▶ [Instructions to follow]: Set down the listing below verbatim, but only from its first line through the line containing "Caption: TGFBRi treatment-related".

▶ [The data]:

*-*-*

Column: 41467_2022_35043_MOESM6_ESM.xlsx-ACI_Basal_virginDrug_vs_virginC-Gene_name
Caption: TGFBRi treatment-related differences in both cell types (Supplementary Fig. 8a, b and Supplementary Data **3**)  Supplementary Dataset 3
Genes (1587): AAMP, ABCD2, ABCD3, ABCF3, ABHD2, ABI3, ABL1, ABR, ACAA2, ACACB, ACAD11, ACADL, ACBD3, ACD, ACE, ACLY, ACSM3, ACTA1, ACTA2, ACTB, ACTG1, ACTN1, ACTR6, ACTR8, ADAM17, ADAM9, ADAMTS1, ADAMTS3, ADAMTS7, ADAMTSL3, ADCY1, ADCY4, ADCY7, ADCYAP1R1, ADGRE5, ADGRL2, ADGRL4, ADM, ADRA1A, ADRM1, AFF1, AGMO, AGPAT5, AGRN, AGTPBP1, AGTRAP, AHR, AIF1, AIMP2, AKAP8L, AKIP1, AKR1C3, ALDOA, ALG11, ALKBH7, ALOXE3, AMBRA1, ANAPC1, ANKFY1, ANKRD13A, ANO1, ANP32E, ANPEP, ANXA8, AP1AR, AP1G1, AP2A1, AP2A2, AP2B1, AP3B1, AP3D1, APAF1, APOLD1, AQP1, AQR, ARB2A, ARC, AREL1, ARF3, ARF6, ARHGAP12, ARHGAP15, ARHGAP31, ARHGAP35, ARHGEF11, ARHGEF12, ARHGEF15, ARHGEF3, ARID4B, ARID5B, ARNT2, ARPC2, ARPC5, ARRDC4, ARSI, AS3MT, ASIC2, ASTN1, ATE1, ATF4, ATG13, ATG3, ATG4A, ATM, ATP13A2, ATP1B2, ATP2A1, ATP2A2, ATP6V0E2, ATP6V1A, ATP6V1C1, ATP8B1, AXL, AZIN2, B2M, B4GALT6, BACE1, BAG2, BCAM, BCL11B, BCL6, BCL7B, BCORL1, BDNF, BDP1, BECN1, BEST1, BICD2, BICDL1, BICRAL, BLNK, BMP3, BMP7, BMS1, BNC1, BNC2, BNIP3, BOC, BORCS5, BORCS8, BRD4, BRI3, BRK1, BRPF1, BSDC1, BTBD10, BTBD3, BTC, BTG3, BTN1A1, BUB3, C1QL3, C1R, C20orf204, C4B, CA13, CAAP1, CACHD1, CACNA1H, CACNB1, CACYBP, CAD, CALM2, CALML3, CALR, CALU, CAMKMT, CAMSAP1, CAPN1, CAPN5, CAPRIN1, CAPZA2, CARMIL1, CAT, CAV2, CAV3, CAVIN1, CBR3, CBX3, CCAR2, CCDC126, CCDC163, CCDC174, CCDC92, CCL11, CCL21, CCM2, CCNE1, CCNH, CCNK, CCNL2, CCPG1, CD109, CD24, CD2AP, CD36, CD38, CD55, CD74, CD8A, CDC14B, CDC25A, CDC25C, CDC42, CDC50B, CDC73, CDCP1, CDH1, CDH16, CDH2, CDH5, CDHR1, CDK11B, CDK19, CDK2, CDK9, CDKN1A, CDKN1C, CEBPB, CEBPD, CELF1, CENPL, CEP131, CEP70, CFAP20, CHD7, CHKB, CHML, CHORDC1, CHST10, CHTF8, CIAPIN1, CIRSR, CKS1B, CKS2, CLASP2, CLASRP, CLCA1, CLCA2, CLCN5, CLDN3, CLDN4, CLDN5, CLIP2, CLK2, CLK3, CLK4, CLOCK, CLPB, CLPX, CLSTN1, CLSTN2, CLTB, CLTC, CLUH, CLVS1, CMTM6, CNKSR2, CNN3, CNNM1, CNOT1, CNOT7, CNTFR, COA5, COL14A1, COL16A1, COL17A1, COL4A1, COL5A1, COL6A2, COPA, COPZ2, COQ10A, CORO1A, COX4I1, COXFA4L2, CPAP, CPNE2, CPNE3, CPSF1, CPSF2, CPSF6, CPSF7, CPT1A, CRK, CRYL1, CRYZL1, CSDE1, CSF2RB, CSNK1G1, CSRNP3, CTBP1, CTDNEP1, CTDSPL, CTH, CTNNB1, CTNND1, CTSE, CTTNBP2NL, CTXN3, CXCL14, CXCL2, CXCR3, CYFIP1, CYFIP2, CYP2U1, CYTL1, DAB2IP, DACT3, DAG1, DAXX, DAZAP1, DCAF10, DCAF6, DCAF8, DCLRE1B, DDA1, DDB1, DDR1, DDX17, DDX19B, DDX6, DEAF1, DEK, DEPDC7, DESI1, DEXI, DGKE, DHX35, DHX38, DHX8, DIP2A, DKK2, DLD, DLG1, DLG5, DLK1, DLST, DMBT1, DMPK, DNAH1, DNAJA1, DNAJB13, DNAJC10, DNAJC13, DNAJC17, DNAJC5, DOC2B, DOCK1, DOCK11, DOCK7, DPEP2, DPF2, DPP8, DPP9, DPY19L1, DPYSL2, DRAP1, DSC3, DSCAM, DSG3, DSTYK, DTNBP1, DUOX1, DUOXA1, DUSP1, DUSP3, DUSP4, DUSP5, DUSP6, DYNC1I2, DYNC1LI2, DYNLL2, DYRK1A, E2F4, EBAG9, ECI1, ECI2, EDEM1, EDEM3, EDNRA, EEF1A1, EEF2, EFHD2, EFR3A, EGFR, EGLN2, EGR4, EHF, EID1, EIF1, EIF1AX, EIF2S2, EIF4B, EIF5, ELF2, ELK4, ELN, ELOC, ELOVL2, EMP2, ENKUR, ENPP3, ENTPD1, ENTPD2, EPHB1, EPHB6, EPN2, EPS15, ERAP1, ERBB3, ERF, ERH, ERLIN2, ERN1, ERRFI1, ESCO1, ESRRA, ESRRG, ESYT2, ETHE1, EVA1A, EVPL, EXOC6, EXOC6B, EXOSC8, EXT1, EYA3, EZR, F2R, FA2H, FABP5, FAHD1, FAM110A, FAM131B, FAM133B, FAM13B, FAM168B, FAM174C, FAM20B, FAM216A, FAM217B, FAM222A, FAM43A, FAM53B, FAN1, FARP1, FASN, FBN1, FBN2, FBXL3, FBXL4, FBXO28, FCF1, FGF18, FGFR4, FHOD3, FKBP3, FLII, FLNA, FLNB, FLT1, FMO3, FN1, FNDC1, FNDC3B, FNDC7, FNIP1, FNIP2, FOXJ3, FOXK1, FOXP4, FOXRED2, FRMD4A, FRMD6, FRMD8, FRS2, FRS3, FRZB, FURIN, FXYD3, FXYD5, FYCO1, G0S2, GABPA, GADD45G, GADD45GIP1, GALC, GALNT2, GALT, GANAB, GAR1, GAS7, GBA1, GBF1, GBP5, GBX2, GCN1, GCNT1, GCNT2, GCNT3, GEMIN2, GFOD1, GHDC, GIGYF1, GIMAP4, GIT2, GJB2, GLG1, GLI2, GLMN, GLMP, GLUL, GLYR1, GNAS, GNB1, GNB2, GNG2, GNL3L, GOLGA4, GOLM2, GOSR1, GPANK1, GPCPD1, GPD1L, GPM6B, GPR132, GPR155, GREM1, GRHL2, GRIK2, GRN, GSC, GSK3A, GSKIP, GTF2B, GTF2E2, GTF2H2, GTF3C1, GTF3C3, GTF3C4, GTPBP1, GXYLT1, GYPC, H2AX, H2AZ1, H3-3B, H6PD, HACD1, HADHA, HBS1L, HCN3, HCN4, HDAC2, HDAC3, HDLBP, HEATR5B, HECA, HENMT1, HEPH, HERC3, HERPUD1, HIBADH, HIPK1, HMGCR, HMGCS1, HMGCS2, HNRNPA2B1, HNRNPL, HNRNPUL1, HOMER3, HOXB3, HPGD, HR, HS6ST1, HSD11B1, HSD17B11, HSF1, HSF2BP, HSPA12A, HSPA14, HSPB6, HTR2A, HTRA2, HYOU1, IARS1, ICAM2, ICAM4, ID4, IDE, IER2, IER3, IFITM1, IFRD2, IFT43, IGF2R, IGFBP5, IGSF3, IKBIP, IKZF5, IL16, IL1R1, IL33, IL36R, IL3RA, ILK, INAFM1, INO80E, INTS5, IP6K1, IPO9, IQGAP1, IRAG1, IRAK1, IRAK2, IREB2, IRF2, IRF2BP1, IRF6, IRGQ, IRX5, ISCA2, ITCH, ITGA10, ITGA6, ITGA8, ITGAM, ITGB1BP1, ITGB4, ITGBL1, ITPA, ITPR3, ITPRID2, JAM3, JMJD6, JOSD1, JUNB, KAT5, KCMF1, KCNG1, KCNG3, KDELR1, KDELR2, KDM4A, KIDINS220, KIF16B, KIF1B, KIF5A, KIT, KLC4, KLF12, KLF15, KLHL10, KLHL11, KLHL29, KMT2E, KPNA2, KREMEN1, KRT5, KRT8, LAMA3, LAMA4, LAMB3, LAMC1, LAMC3, LAMTOR3, LASP1, LATS1, LAX1, LCP2, LETM2, LGALS7, LGI4, LGR5, LHFPL2, LIG3, LIMA1, LIMD1, LIMK1, LIN7C, LLGL1, LMAN2L, LMCD1, LMO4, LMO7, LMOD1, LOX, LOXL2, LOXL3, LPAR2, LPCAT1, LPIN1, LPIN2, LRAT, LRATD1, LRP4, LRP6, LRRC4, LRRC47, LRRC58, LRRC8B, LRRFIP1, LRRK2, LSS, LTBP2, LTBP3, LTBP4, LTN1, LUC7L2, LUC7L3, LUZP1, LYAR, LYPLA2, LYVE1, LZTS1, MAD1L1, MAFB, MAGI1, MAGI2, MAGT1, MAML3, MAN2A2, MAN2B1, MANBAL, MAP2K7, MAP3K12, MAP3K2, MAP3K3, MAP3K7CL, MAP4, MAP7D1, MAPK1, MAPK15, MAPK6, MAPKAPK5, MAPRE3, MARCHF8, MARCKS, MARK4, MARVELD3, MAST2, MAST3, MATCAP1, MATN4, MAX, MBD2, MBD6, MBNL1, MBP, MBTPS1, MDGA1, MDM2, MED1, MED12, MED21, MED24, MED4, MET, METAP2, METTL6, METTL9, MFAP3L, MFAP4, MFHAS1, MFN2, MGARP, MGLL, MGP, MICAL2, MID2, MIER2, MINK1, MLLT11, MLPH, MLX, MME, MMP14, MMP9, MMRN2, MN1, MOB1A, MOB1B, MOCS1, MPHOSPH8, MPRIP, MPZ, MRAS, MRC2, MRGPRE, MRPL51, MSL1, MSLN, MSN, MTERF3, MTFR1, MTHFS, MTMR10, MTMR3, MTOR, MTUS2, MUC15, MUL1, MVP, MYBPC1, MYC, MYH14, MYL12B, MYO18A, MYO1C, MYO1D, MYO5A, MYO5C, MYO9B, MYOF, MYORG, MYPOP, NAA30, NAA35, NAB2, NAF1, NARS1, NAV2, NCAPH2, NCKAP5L, NCOA1, NCOA3, NCOR1, NDC1, NDRG4, NDST1, NDUFA11, NDUFAF4, NECTIN2, NECTIN3, NEDD4, NEK1, NEK9, NEXN, NFATC1, NFATC3, NFIX, NFYA, NGB, NGDN, NID2, NKAP, NOP56, NOS2, NOTCH1, NOTCH2, NPDC1, NPHP3, NPL, NPTX2, NR1I3, NR4A1, NRG2, NRGN, NRIP1, NRP1, NRROS, NRTN, NSFL1C, NSMCE4A, NTM, NTMT1, NUDT15, NUDT3, NUDT4, NUDT6, NUP155, NUP210, NUP214, NUP85, NXNL2, NYX, OASL, OAZ1, OCRL, ODAM, OGFOD1, OPA1, ORAI2, ORC2, ORC4, OSBP, OSBPL5, OVOL1, P2RX5, P2RY14, P4HB, PABPC1, PACC1, PADI2, PAF1, PAFAH1B1, PAG1, PAIP1, PAIP2, PAM, PANK2, PAPPA, PAPSS2, PARD3, PARP14, PARP2, PARVA, PAWR, PBDC1, PBX3, PCDH17, PCDHA13, PCDHA8, PCDHB3, PCDHB4, PCDHB6, PCDHGA1, PCDHGA10, PCDHGA7, PCDHGA9, PCDHGB7, PCDHGC3, PCED1B, PCGF5, PCGF6, PCLO, PCNP, PCOLCE2, PCSK1, PCSK6, PCSK7, PCYOX1, PCYT2, PDCD10, PDCD11, PDCD7, PDCL3, PDE2A, PDE4C, PDGFB, PDGFRA, PDGFRB, PDHB, PDHX, PDK4, PDLIM7, PDXK, PECAM1, PEF1, PELI2, PELO, PFDN2, PFKL, PGAP1, PGF, PGM1, PGP, PGR, PHETA2, PHF2, PHF23, PHKG2, PHLDA1, PHLDA3, PHLDB1, PI4K2A, PI4KA, PI4KB, PIBF1, PIEZO1, PIGQ, PIK3AP1, PIK3R4, PKD2, PKP1, PLA2G2C, PLA2G4A, PLCD3, PLCG1, PLCL2, PLD1, PLD5, PLEKHF1, PLEKHM1, PLET1, PLG, PLK3, PLSCR2, PLXNA3, PLXNA4, PLXNB2, PLXNB3, PM20D2, PNKP, PNPLA1, POGLUT3, POLDIP3, POLE, POLE4, POLR2G, POLR2M, POLR3F, POLR3GL, POU3F1, PPFIA1, PPIG, PPIL4, PPM1A, PPM1B, PPP1CB, PPP1R12A, PPP1R13B, PPP1R15B, PPP1R1B, PPP1R37, PPP2CB, PPP2R3A, PPP4R1, PPP4R2, PPP6R1, PPT1, PRAG1, PRDX4, PRDX6, PREX1, PRICKLE1, PRKAA2, PRKAB2, PRKACB, PRKAR2A, PRKCA, PRKD3, PRKX, PRMT1, PRMT2, PRPF18, PRPF19, PRPF31, PRPF39, PRPF8, PRPS2, PRPSAP1, PRR13, PRR7, PRRC2A, PRRC2B, PSD4, PSIP1, PSMA5, PTBP1, PTBP3, PTCD3, PTDSS1, PTGDS, PTGES3, PTGFRN, PTGR1, PTGR3, PTHLH, PTK2, PTK2B, PTPRC, PTPRCAP, PTPRF, PTPRG, PTPRK, PTPRO, PTPRS, PTPRT, PTPRZ1, PURB, PVR, PXDN, QSOX2, RAB11B, RAB11FIP1, RAB14, RAB17, RAB1B, RAB21, RAB24, RAB25, RAB28, RAB4A, RAB4B, RAB5A, RAB5C, RAB5IF, RABEP1, RABGAP1, RAD18, RAD54L2, RAI14, RALB, RALY, RAMP1, RANBP10, RAP1A, RAP1GDS1, RARRES1, RASD1, RASL11B, RASL12, RASSF6, RASSF8, RBBP7, RBM22, RBM33, RBM5, RBM7, RBM8A, RBMS1, RBMS2, RBMX, RBMX2, RBPMS2, RBSN, RCAN2, RCHY1, REEP3, RELCH, REM2, REX1BD, RFX5, RGL1, RHBDD1, RHBDF1, RHBDF2, RHEB, RHOG, RHOT1, RHPN2, RIPK1, RLN1, RNF167, RNF217, RNF227, RNF24, RNF39, RO60, ROBO1, ROR1, RP9, RPIA, RPL10, RPL14, RPL19, RPL32, RPS12, RPS15A, RPS18, RPS23, RPS6KA1, RPSA, RRAD, RRAGA, RRAS, RRN3, RSPO2, RTF1, RTN4, RXRA, RYBP, S100A11, S100A14, S100A6, S100B, S1PR1, S1PR2, S1PR4, SAFB, SAMHD1, SAR1B, SARDH, SAT1, SATB2, SAXO6, SC5D, SCAF8, SCGB1C1, SCHIP1, SCIN, SCN4B, SCNN1G, SCOC, SCUBE3, SDC2, SDC3, SDF4, SEC16A, SEC24C, SEC61A1, SEL1L, SELE, SEMA3C, SEMA3D, SEMA3F, SEMA5A, SEMA6D, SEPTIN7, SERTAD3, SETD7, SEZ6L, SF3A2, SF3B3, SF3B4, SFPQ, SFR1, SFT2D1, SFT2D2, SGK1, SGPL1, SH3BGR, SH3BGRL2, SH3GL1, SH3GL3, SHROOM2, SHTN1, SIPA1L1, SIRT7, SLBP, SLC10A7, SLC12A8, SLC14A1, SLC16A1, SLC1A2, SLC23A2, SLC25A19, SLC25A24, SLC25A28, SLC25A29, SLC25A44, SLC25A45, SLC26A2, SLC26A9, SLC27A1, SLC2A12, SLC2A8, SLC30A4, SLC38A2, SLC39A1, SLC39A10, SLC39A9, SLC3A1, SLC44A1, SLC44A2, SLC4A11, SLC5A8, SLC5A9, SLC6A2, SLC6A8, SLC7A11, SLC7A2, SLC7A3, SLC7A6, SLC7A8, SLCO2A1, SLCO2B1, SMAD2, SMARCA2, SMARCC1, SMCR8, SMG7, SMIM13, SMIM22, SMIM29, SMO, SMPD2, SMPD3, SMYD3, SNAI2, SNAPC2, SNAPC3, SNAPIN, SND1, SNRNP200, SNRNP48, SNRNP70, SNX15, SNX16, SNX19, SNX2, SNX33, SNX7, SOBP, SOCS1, SON, SORCS2, SORL1, SOX18, SOX6, SPARC, SPATA2L, SPATS2L, SPCS2, SPDYA, SPECC1L, SPEN, SPINDOC, SPOCK2, SPPL2A, SPRN, SPRY1, SPSB3, SPTAN1, SPTB, SPTBN1, SRCIN1, SRGAP3, SRL, SRRM1, SRSF10, SRSF7, SSBP3, SSC5D, SSR1, SSTR1, ST14, ST7L, ST8SIA4, STAC2, STAT5A, STAT5B, STC2, STEAP1, STK24, STK4, STT3B, STX17, STXBP5, STYX, SUCLA2, SULF1, SULF2, SUMO1, SUPT16H, SUPT6H, SWI5, SWT1, SYDE1, SYNPO, SYNPO2, TAB2, TACC1, TACR1, TACSTD2, TAF1D, TANC1, TANK, TBC1D14, TBC1D2, TBC1D20, TBC1D22B, TBC1D24, TBC1D2B, TBC1D9, TBC1D9B, TBCC, TBCEL, TBL1X, TBX1, TBX19, TBX21, TBX3, TBXAS1, TCEA3, TCEAL9, TCERG1, TCF7L2, TCN2, TDP2, TEC, TENM2, TERT, TESK1, TEX30, TFAP2B, TFB2M, TGFB1, TGFBI, TGFBR1, TGFBR2, TGOLN2, THADA, THAP11, THBS1, THBS4, THOC1, THTPA, THUMPD2, TIAL1, TIFA, TIMCC, TIMM17A, TIMP1, TIPARP, TIPE2, TJP1, TJP2, TLN1, TLR4, TM2D1, TMBIM6, TMC7, TMED3, TMED9, TMEM117, TMEM120A, TMEM127, TMEM132E, TMEM200C, TMEM214, TMEM243, TMEM250, TMEM260, TMEM265, TMEM38B, TMEM40, TMEM41A, TMEM43, TMEM65, TMPRSS6, TMPRSS7, TMTC3, TMUB1, TMX1, TMX4, TNFAIP2, TNFSF12, TNFSF4, TNIK, TNNT1, TNS1, TOB1, TOMM20, TOMM40L, TONSL, TOP2B, TOR1A, TOX2, TP53I13, TP53INP2, TP63, TPCN1, TPP1, TPRG1, TRA2B, TRAK2, TRAPPC8, TRDMT1, TRIL, TRIM16, TRIM27, TRIM29, TRIM44, TRIP10, TRMT10C, TRMT112, TRMT13, TRNAU1AP, TRPV1, TRPV6, TSC2, TSC22D1, TSLIG3C, TSN, TSPAN33, TSPAN9, TSPYL2, TTC7A, TTYH1, TUBA1C, TULP1, TULP4, TUSC3, TWIST1, TXLNA, TXNDC5, TXNRD3, U2AF1, UBA1, UBA3, UBA6, UBAP2, UBB, UBD, UBE2B, UBE2D2, UBE2D4, UBE2E3, UBE2G1, UBE2H, UBE2J2, UBE2M, UBE2N, UBE2S, UBE2V1, UBE2V2, UBE3B, UBQLN2, UBQLN4, UBR4, UCHL3, UCP2, UGCG, UGGT1, ULK2, UNC13B, UPF3A, USP10, USP13, USP22, USP40, USP47, USP54, USP6NL, USP8, UTP11, UVSSA, VAMP4, VANGL2, VAPA, VASN, VASP, VAT1, VAV2, VDR, VEGFB, VPS33A, VPS37A, VPS39, VTCN1, WASF2, WASHC1, WASHC2C, WBP2, WDFY1, WDR33, WDR4, WDR75, WFDC2, WFS1, WHAMM, WIF1, WIPF2, WNK2, WNT2B, WNT5A, WRNIP1, WTAP, WWC2, WWP2, WWTR1, XIAP, XPO5, XPO6, YAF2, YBX3, YPEL2, ZBTB26, ZBTB39, ZBTB4, ZBTB40, ZBTB44, ZBTB5, ZBTB9, ZC3H12C, ZC3HAV1, ZCCHC10, ZCCHC24, ZDHHC15, ZDHHC18, ZDHHC21, ZDHHC23, ZDHHC5, ZFAND2A, ZFHX4, ZFP36L1, ZFP91, ZHX2, ZKSCAN7, ZNF112, ZNF292, ZNFX1, ZNRF2, ZSWIM8, ZYX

*-*-*

▶ [Exercise response]:
Column: 41467_2022_35043_MOESM6_ESM.xlsx-ACI_Basal_virginDrug_vs_virginC-Gene_name
Caption: TGFBRi treatment-related differences in both cell types (Supplementary Fig. 8a, b and Supplementary Data **3**)  Supplementary Dataset 3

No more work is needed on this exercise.